For retirees, that tiny 0.06% fee means more of each check lands in your pocket. Keep it simple with the automated dividend reinvestment plan (DRIP) switch on while you’re still saving, then flip to cash in retirement to bankroll withdrawals. This ETF’s wide sector exposure, steady payouts and low cost make a compatible pairing for an IRA or taxable accounts like a standard brokerage account, for example.

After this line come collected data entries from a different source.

One subsystem of KBase model GCF_001542565.1, a genome-scale metabolic model of [Arthrobacter] sp. ATCC 21022: 5 reactions and 9 genes.
The model file names no subsystems; reactions are grouped by the subsystem or pathway that their identifiers have in BiGG, VMH, KEGG or MetaCyc.

1. ammonium-hydroxide:NADP+ oxidoreductase, EC 1.6.6.-, 1.7.1.15, 1.7.1.4
   3 NADH + 5 H+ + Nitrite → 2 H2O + 3 NAD + NH3  (cytosol)
   Genes: AUT26_RS18745 and AUT26_RS06130 and AUT26_RS06135 and AUT26_RS06090 and AUT26_RS06010 and AUT26_RS06095

2. carbonate hydro-lyase (carbon-dioxide-forming), EC 4.2.1.1
   H+ + H2CO3 ⇌ H2O + CO2  (cytosol)
   Genes: AUT26_RS16360 and AUT26_RS05720

3. nitric oxide, NAD(P)H2:oxygen oxidoreductase, EC 1.14.12.17
   NADH + 2 O2 + 2 NO ⇌ NAD + H+ + 2 Nitrate  (cytosol)
   Genes: AUT26_RS03605

4. nitric oxide, NADPH2:oxygen oxidoreductase, EC 1.14.12.17
   NADPH + 2 O2 + 2 NO ⇌ NADP + H+ + 2 Nitrate  (cytosol)
   Genes: AUT26_RS03605

5. Nitrite reductase (NAD(P)H), EC 1.7.1.4
   3 NADPH + 5 H+ + Nitrite → 2 H2O + 3 NADP + NH3  (cytosol)
   Genes: (AUT26_RS06090 and AUT26_RS06130 and AUT26_RS06010) or AUT26_RS06095

Subsystem: Nitrogen metabolism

If you are worried about taking on excessive risk with this ETF, you’ll be comforted to know that offers diversification through nearly 600 individual stocks. VYM is known for holding large-cap leaders like chip company Broadcom (Nasdaq: AVGO), financial institution JPMorgan (NYSE: JPM), energy giant Exxon Mobil (NYSE: XOM), pharma behemoth Johnson & Johnson (NYSE: JNJ) and big-box retailer Walmart (NYSE: WMT).
Since VYM was launched in 2006, the fund has generated solid returns on top of its trailing 2.5% dividend yield. Year to date in 2025, VYM is up 10.5% compared with the S&P 500’s 13% return over the same period. Over the past five years, VYM’s average annual return is roughly 14% while since inception the ETF’s annual returns are closer to 9%.
Diversified Portfolio
The stock market rally of 2025 has been impressive, but it has come with the cost of volatility, which can be a high price to pay when you’re settling into retirement. Dividend ETFs can be the antidote to market swings, offering investors cash distributions that they can collect or reinvest to grow their retirement nest egg even more. Dividend ETFs JEPQ, SCHD and VYM each offer their own charm depending on your personal retirement needs and goals.